Keller's acoustic does in Madama Butterfly

Luis Chapa as B.F. Pinkerton and Hiromi Omura as Cio-Cio-San in Portland Opera's 2019 production of Puccini's Madama Butterfly. Photo by Cory Weaver/Portland Opera.

The barn-like acoustic of the Keller Auditorium presents a lot of challenges for opera productions, especially when the orchestra goes full tilt. That was the case with Portland Opera’s production of Madama Butterfly on opening night (October 25). The orchestra, guided by assistant conductor Nicholas Fox, who replaced an ailing George Manahan, created a vivid account, but quite often the voices of the principal characters, with the exception of Luis Chapa’s Pinkerton, got lost in the vastness of the hall.

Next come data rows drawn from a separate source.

Organism: Mus musculus
Source: DoRothEA
Confidence scale: A (highest, curated) to E (lowest, predicted from motifs or co-expression)

Confidence C, negative mode of regulation (2):
E2f1, Sp1

Confidence C, positive mode of regulation (28):
- Rmi1 (RecQ mediated genome instability 1)
- Slc1a5 (solute carrier family 1 (neutral amino acid transporter), member 5)
- Cd44 (CD44 antigen)
- Pfkm (phosphofructokinase, muscle)
- Pdgfra (platelet derived growth factor receptor, alpha polypeptide)
- Plk2 (polo like kinase 2)
- Fos (Fos proto-oncogene, AP-1 transcription factor subunit)
- Hnrnpd (heterogeneous nuclear ribonucleoprotein D)
- Zfp367 (zinc finger protein 367)
- Stag2 (STAG2 cohesin complex component)
- Aldoart2 (aldolase 1 A, retrogene 2)
- Rfc4 (replication factor C (activator 1) 4)
- Wee1 (WEE 1 homolog 1 (S. pombe))
- Rcc1 (regulator of chromosome condensation 1)
- Uhrf1 (ubiquitin-like, containing PHD and RING finger domains, 1)
- Dnmt1 (DNA methyltransferase 1)
- E2f8 (E2F transcription factor 8)
- Smg6 (SMG6 nonsense mediated mRNA decay factor)
- Arid1a (AT-rich interaction domain 1A)
- Hnrnpk (heterogeneous nuclear ribonucleoprotein K)
- Aldoart1 (aldolase 1 A, retrogene 1)
- Vgll4 (vestigial like family member 4)
- Zfp36l1 (zinc finger protein 36, C3H type-like 1)
- Aldoa (aldolase A, fructose-bisphosphate)
- Ets1 (Ets proto-oncogene 1, transcription factor)
- Lgals1 (lectin, galactose binding, soluble 1)
- Dst (dystonin)
- Agrn (agrin)

Transcription factor: E2f7 (E2F transcription factor 7)
GO term: doxorubicin transport
Species: Rattus norvegicus
Database: Gene Ontology annotations
Description: The directed movement of a doxorubicin into, out of or within a cell, or between cells, by means of some agent such as a transporter or pore.
Identifier: GO:1900753
Synonyms: (1S,3S)-3,5,12-trihydroxy-3-(hydroxyacetyl)-10-methoxy-6,11-dioxo-1,2,3,4,6,11-hexahydrotetracen-1-yl 3-amino-2,3,6-trideoxy-alpha-L-lyxo-hexopyranoside transport
Parent terms: is a organic hydroxy compound transport; is a nitrogen compound transport; is a glycoside transport
Aspect: biological process
Evidence codes: ISO sequence orthology

Genes annotated directly (1):
- Ralbp1 (ralA binding protein 1): involved in, ISO
MP_ABNORMAL_FORAMEN_MAGNUM_MORPHOLOGY
Mus musculus, MSigDB 2026.2.Mm, Mammalian Phenotype Ontology

any structural anomaly of the large orifice in the occipital bone through which the spinal cord passes to the cranial cavity and becomes continuous with the medulla oblongata

Exact source: MP:0010941

Members (8):
Ank, Fgfr3, Fgfrl1, Foxc1, Idua, Ltbp3, Pth1r, Tbx15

The lack of vocal oomph lessened the impact of the tragic story, despite astute stage directions from E. Loren Meeker.

The performance marked the U.S. debut of Hiromi Omura in the title role. The Japanese native, who now lives primarily in France, sang impeccably, but she needed to be louder. Mexican tenor Chapa (in his company debut) had no such problem and conveyed the culturally obtuse and cruel Pinkerton with carefree ease. At the curtain call, the audience rained boos and applause on him, which he accepted with gallantry.

Other Portland Opera debuts included Nina Yoshida Nelsen, who created a sympathetic and conflicted Suzuki, Cio-Cio-San’s servant. Troy Cook’s gorgeously resonant baritone fit the role of Sharpless like a glove. Peixin Chen’s Bonze needed more vocal heft. It just wasn’t damning enough. Karl Marx Reyes was totally convincing as the greedy marriage broker Goro.

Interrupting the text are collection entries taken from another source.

Compound: olanzapine
Species: Homo sapiens
Database: DSigDB
Evidence: approved drug, PubChem bioassay activity

Targets (29):
- ADRA2A (adrenoceptor alpha 2A): Ki 0.192 uM; IC50 0.541 uM
- HTR2A (5-hydroxytryptamine receptor 2A): Ki 0.0019 uM; Ki 0.0023 uM; Ki 0.0033 uM; IC50 0.00502 uM
- HRH1 (histamine receptor H1): Ki 0.0012 uM; Ki 0.0028 uM; IC50 0.013 uM
- HTR1E (5-hydroxytryptamine receptor 1E)
- DRD4 (dopamine receptor D4): Ki 0.05 uM
- RGS4 (regulator of G protein signaling 4)
- HTR1D (5-hydroxytryptamine receptor 1D)
- DRD1 (dopamine receptor D1): Ki 0.052 uM; IC50 0.072 uM
- DRD2 (dopamine receptor D2): Ki 0.0061 uM; Ki 0.007 uM; IC50 0.01 uM; Ki 0.02 uM
- ADRA1D (adrenoceptor alpha 1D): IC50 0.092 uM
- HTR2B (5-hydroxytryptamine receptor 2B): IC50 0.057 uM
- CHRM1 (cholinergic receptor muscarinic 1): Ki 0.0047 uM
- CHRM3 (cholinergic receptor muscarinic 3): IC50 0.392 uM
- HTR6 (5-hydroxytryptamine receptor 6): Ki 0.005 uM; Ki 0.006 uM; Ki 0.01 uM; IC50 0.013 uM
- HTR1A (5-hydroxytryptamine receptor 1A): Ki 2.1 uM; Ki 3.442 uM
- ADRA2B (adrenoceptor alpha 2B): IC50 0.421 uM
- SLC6A4 (solute carrier family 6 member 4): IC50 1.033 uM
- GFER (growth factor, augmenter of liver regeneration): AC50_uM 0.369 uM
- DRD3 (dopamine receptor D3): Ki 0.043 uM; Ki 0.045 uM; IC50 0.078 uM
- CHRM4 (cholinergic receptor muscarinic 4): IC50 0.155 uM
- HTR7 (5-hydroxytryptamine receptor 7): Ki 0.185 uM; Ki 0.365 uM
- HTR1F (5-hydroxytryptamine receptor 1F)
- KCNH2 (potassium voltage-gated channel subfamily H member 2): IC50 0.181 uM; IC50 0.18197 uM; IC50 0.22909 uM; IC50 0.2313 uM
- GAA (alpha glucosidase): Potency 5.6234 uM
- ADRA2C (adrenoceptor alpha 2C): Ki 0.082 uM; IC50 0.531 uM
- HTR2C (5-hydroxytryptamine receptor 2C): Ki 0.01 uM; Ki 0.014 uM; IC50 0.021 uM; IC50 0.071 uM
- CHRM5 (cholinergic receptor muscarinic 5): IC50 0.04 uM
- HTR1B (5-hydroxytryptamine receptor 1B)
- CFTR (CF transmembrane conductance regulator)
NONMMUG025510
Mus musculus, miEAA, NPInter mature

microRNAs (6):
- mmu-miR-296-5p
- mmu-miR-6410
- mmu-miR-6240
- mmu-miR-423-3p
- mmu-miR-382-5p
- mmu-miR-5124b
Organism: Mus musculus
Source: Rat Genome Database disease ontology annotations
Evidence codes: IMP mutant phenotype; ISO sequence orthology

Genes annotated directly (3):
- Abca4 (ATP-binding cassette, sub-family A member 4): ISO from ClinVar PMID:10090887
- Crb1 (crumbs family member 1, photoreceptor morphogenesis associated): treatment, IMP PMID:24346171
- Slbp (stem-loop binding protein): ISO from CTD PMID:30695021

Further genes annotated to more specific terms (1):
- Kif11 (kinesin family member 11)

Disease: Retinal Dysplasia
Congenital, often bilateral, retinal abnormality characterized by the arrangement of outer nuclear retinal cells in a palisading or radiating pattern surrounding a central ocular space. This disorder is sometimes hereditary.
Identifier: DOID:9006597
Synonyms: Retinal Dysplasias
Parent terms: is a retinal disease; is a Hereditary Eye Diseases; is a Eye Abnormalities
Child terms with annotated genes: microcephaly with or without chorioretinopathy, lymphedema, or mental retardation (1)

The chorus, prepared expertly by Fox, sounded terrific, generating a lovely “Humming Chorus,” and the women were almost scary in their denunciation of Cio-Cio-San when her uncle more or less excommunicates her

Under Meeker’s directions, Cio-Cio-San’s son was on stage for a much longer period than I have seen in other productions. That went surprisingly well.

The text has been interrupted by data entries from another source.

Organism: Mus musculus
Source: TFLink, small- and large-scale evidence (part 1 of 2)

Targets (5323):
1110004F10Rik, 1700020N01Rik, 1700064H15Rik, 1810062G17Rik, 2010109A12Rik, 2310057M21Rik, 2310061I04Rik, 2610008E11Rik, 2810021J22Rik, 2810408A11Rik, 3110070M22Rik, 4921504E06Rik, 4921528I07Rik, 4930408O17Rik, 4930507D05Rik, 4930519P11Rik, 4930524J08Rik, 4930558K02Rik, 5930422O12Rik, 6330409D20Rik, 6430548M08Rik, 6820408C15Rik, 8030441M13Rik, 9030612E09Rik, 9130213A22Rik,
9130230L23Rik, 9530068E07Rik, A330017A19Rik, A730049H05Rik, A730061H03Rik, A830031A19Rik, A930002H24Rik, A930033H14Rik, AA474408, Aaas, Aak1, Aamdc, Aamp, Aarsd1, Aasdh, Aasdhppt, Aatf, Abca17, Abca2, Abca3, Abca4, Abca8a, Abca8b, Abcb1b, Abcb6,
Abcc1, Abcc10, Abcc5, Abcd1, Abce1, Abcf1, Abcf2, Abcf3, Abcg2, Abhd10, Abhd11, Abhd16a, Abhd17b, Abhd4, Abitram, Ablim1, Abr, Abraxas1, Abt1, Acacb, Acad10, Acad11, Acad12, Acad8, Acadm,
Acadsb, Acap3, Acat1, Acat2, Acbd3, Acbd5, Acbd6, Acbd7, Acin1, Acly, Aco1, Acot10, Acot13, Acot2, Acox1, Acsl1, Acsl3, Acsl6, Acss2, Actb, Actl6a, Actn4, Actr3, Actr5, Acvr1,
Acy1, Acyp1, Adam11, Adam12, Adam15, Adam17, Adam19, Adam22, Adam9, Adamts10, Adamts19, Adamts6, Adamts8, Adamtsl2, Adamtsl4, Adar, Adarb1, Adat1, Adat3, Adck2, Adck5, Adcy3, Adcyap1, Add3, Adgra2,
Adgrb1, Adgrb3, Adgrl1, Adgrl3, Adh5, Adi1, Adipor1, Adk, Adnp, Adnp2, Ado, Adora1, Adpgk, Adprs, Adrm1, Adsl, Adss1, Adss2, Aebp2, Afap1, Afdn, Aff1, Aff4, Afg1l, Afg2a,
Afg3l1, Aftph, Agap1, Agap3, Agbl4, Agbl5, Agfg2, Ago2, Agpat1, Agpat2, Agpat5, Agtpbp1, Agtr1b, Ahctf1, Ahcyl1, Ahcyl2, Ahdc1, Ahi1, Ahsa1, Ahsa2, AI987944, Aicda, Aida, Aim2, Aimp2,
Aip, Airim, Ajuba, Ak1, Ak4, Ak6, Akap10, Akap11, Akap13, Akap6, Akap8l, Akap9, Akirin2, Akr1a1, Akr7a5, Akt1s1, Akt2, Alcam, Aldh1a3, Aldh4a1, Aldh9a1, Aldoa, Alg1, Alg11, Alg12,
Alg13, Alg14, Alg2, Alg3, Alg5, Alg8, Alkbh1, Alkbh3, Alkbh5, Alkbh7, Alkbh8, Aloxe3, Als2, Alyref, Amacr, Amd1, Amdhd2, Amer3, Amigo1, Ammecr1l, Amn1, Amotl2, Ampd2, Amph, Amy1,
Amz1, Anapc10, Anapc11, Anapc13, Anapc15, Anapc16, Anapc2, Anapc4, Anapc5, Angel1, Angel2, Ank2, Ank3, Ankef1, Ankhd1, Ankra2, Ankrd12, Ankrd16, Ankrd17, Ankrd24, Ankrd37, Ankrd39, Ankrd40, Ankrd42, Ankrd44,
Ankrd6, Ankrd9, Anks1, Anks1b, Anks3, Ano10, Ano8, Anp32a, Anp32e, Antxr2, Anxa5, Ap1ar, Ap1g1, Ap1m1, Ap2a2, Ap2b1, Ap2m1, Ap2s1, Ap3b2, Ap3m1, Ap3s2, Ap4b1, Ap4m1, Ap5m1, Ap5s1,
Apaf1, Apba2, Apbb1, Apbb2, Apbb3, Apeh, Apex1, Aph1a, Aplf, Aplp1, Aplp2, Apoo, Aprt, Aqr, Araf, Arap2, Areg, Arf1, Arf2, Arf3, Arf4, Arf6, Arfgap2, Arfgap3, Arfip2,
Arfrp1, Arglu1, Arhgap1, Arhgap11a, Arhgap18, Arhgap21, Arhgap26, Arhgap29, Arhgap32, Arhgap33, Arhgap35, Arhgap4, Arhgdia, Arhgef1, Arhgef10, Arhgef19, Arhgef2, Arhgef26, Arhgef28, Arhgef7, Arid1a, Arid1b, Arid3a, Arid3b, Arid4a,
Arid4b, Arid5a, Arid5b, Arih1, Arih2, Ark2c, Ark2n, Arl13b, Arl14ep, Arl16, Arl2bp, Arl3, Arl4a, Arl4d, Arl5b, Arl6, Arl6ip5, Arl6ip6, Arl8a, Armc1, Armc2, Armc6, Armc9, Armcx1, Armh3,
Armh4, Arnt, Arpc1a, Arpc2, Arpc3, Arpc5, Arpc5l, Arpp19, Arpp21, Arrb1, Arrdc3, Arrdc4, Arsa, Arsg, Arv1, Asah1, Asap1, Asb7, Ascc1, Ascl4, Asf1a, Ash1l, Ash2l, Asic2, Asns,
Asnsd1, Asph, Asphd2, Asxl1, Asxl2, Asxl3, Atad1, Atad2, Atad3a, Atcay, Ate1, Atf1, Atf2, Atf3, Atf5, Atf6, Atf6b, Atf7, Atf7ip, Atg101, Atg16l2, Atg2b, Atg3, Atg4b, Atg9b,
Atl2, Atl3, Atm, Atn1, Atosa, Atosb, Atp10a, Atp10d, Atp11a, Atp13a3, Atp1a1, Atp1b2, Atp2a2, Atp2b1, Atp2b4, Atp5f1a, Atp5f1d, Atp5if1, Atp5mc1, Atp5mc2, Atp5mc3, Atp5me, Atp5mk, Atp5pb, Atp5pf,
Atp5po, Atp6ap2, Atp6v0b, Atp6v0e, Atp6v1a, Atp6v1b2, Atp6v1c1, Atp6v1d, Atp6v1e1, Atp6v1h, Atp7b, Atp8b1, Atp8b2, Atp9b, Atpaf1, Atpaf2, Atr, Atraid, Atrip, Atrn, Atxn2, Atxn2l, Atxn3, Atxn7l2, AU040320,
Auh, Aup1, Aurka, Aurkaip1, Auts2, Avl9, AW551984, Axdnd1, Axin2, Azin1, B230217C12Rik, B3galnt1, B3galnt2, B3galt2, B3gat3, B4galnt4, B4galt1, B4galt3, B4galt5, B4gat1, Bacc1, Bach2, Bad, Bag1, Bag2,
Bag4, Bag6, Bahcc1, Bahd1, Banf1, Banp, Bap1, Batf2, Baz1b, Baz2a, Baz2b, Bbof1, Bbs10, Bbs5, Bbs7, BC049762, BC051142, Bcap31, Bcar3, Bcas2, Bcat2, Bcdin3d, Bcl11a, Bcl11b, Bcl2,
Bcl2l13, Bcl2l14, Bcl7b, Bclaf1, Bcr, Bcs1l, Bdnf, Bend3, Bend5, Bfsp2, Bicd2, Bin1, Birc2, Birc5, Blcap, Blm, Bloc1s3, Bloc1s4, Bloc1s5, Bloc1s6, Bltp1, Blvra, Blzf1, Bmerb1, Bmp2k,
Bmpr1a, Bms1, Bnip1, Bnip3l, Bod1, Bop1, Bptf, Braf, Brap, Brat1, Brca1, Brca2, Brd1, Brd2, Brd4, Brd7, Brd8, Brinp1, Brinp2, Brinp3, Brip1, Brix1, Brox, Brpf1, Brpf3,
Brsk1, Brwd1, Bscl2, Bsdc1, Bsg, Btaf1, Btbd10, Btbd2, Btbd7, Btbd8, Btf3l4, Btg1, Bub1, Bub1b, Bud31, Bysl, Bzw1, Bzw2, C1d, C1qbp, C1ql3, C1qtnf4, C2, C2cd2l, C2cd3,
C2cd5, C8g, Ca7, Cables1, Cabp1, Cacfd1, Cacna1a, Cacna1b, Cacna1h, Cacnb4, Cacng3, Cad, Cadm1, Cadm4, Cage1, Calcoco1, Calm1, Calm2, Calm3, Caln1, Caly, Camk1d, Camk2b, Camk2d, Camkk2,
Caml, Camsap1, Camsap3, Camta1, Cand1, Canx, Cap1, Capn10, Capn15, Capn2, Capn7, Capns1, Caprin1, Caprin2, Capza1, Capzb, Card14, Carf, Carhsp1, Carm1, Carmil1, Carmil3, Carnmt1, Cars1, Casc3,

The production, a revival of scenery and costumes originally constructed for New York City Opera but now owned by Portland Opera, beautifully evoked the bay below and the hillside above Cio-Cio-San’s house. A little bridge, garden, and a tree attractively graced a traditional-looking Japanese home. All was deftly lit by designer Mark McCullough.

Madama Butterfly is the first opera to be performed under the reign of Portland Opera’s new general director, Sue Dixon. As good as the performance was, Dixon still has to deal with the problem of Keller Auditorium’s size and poor acoustic. Good luck!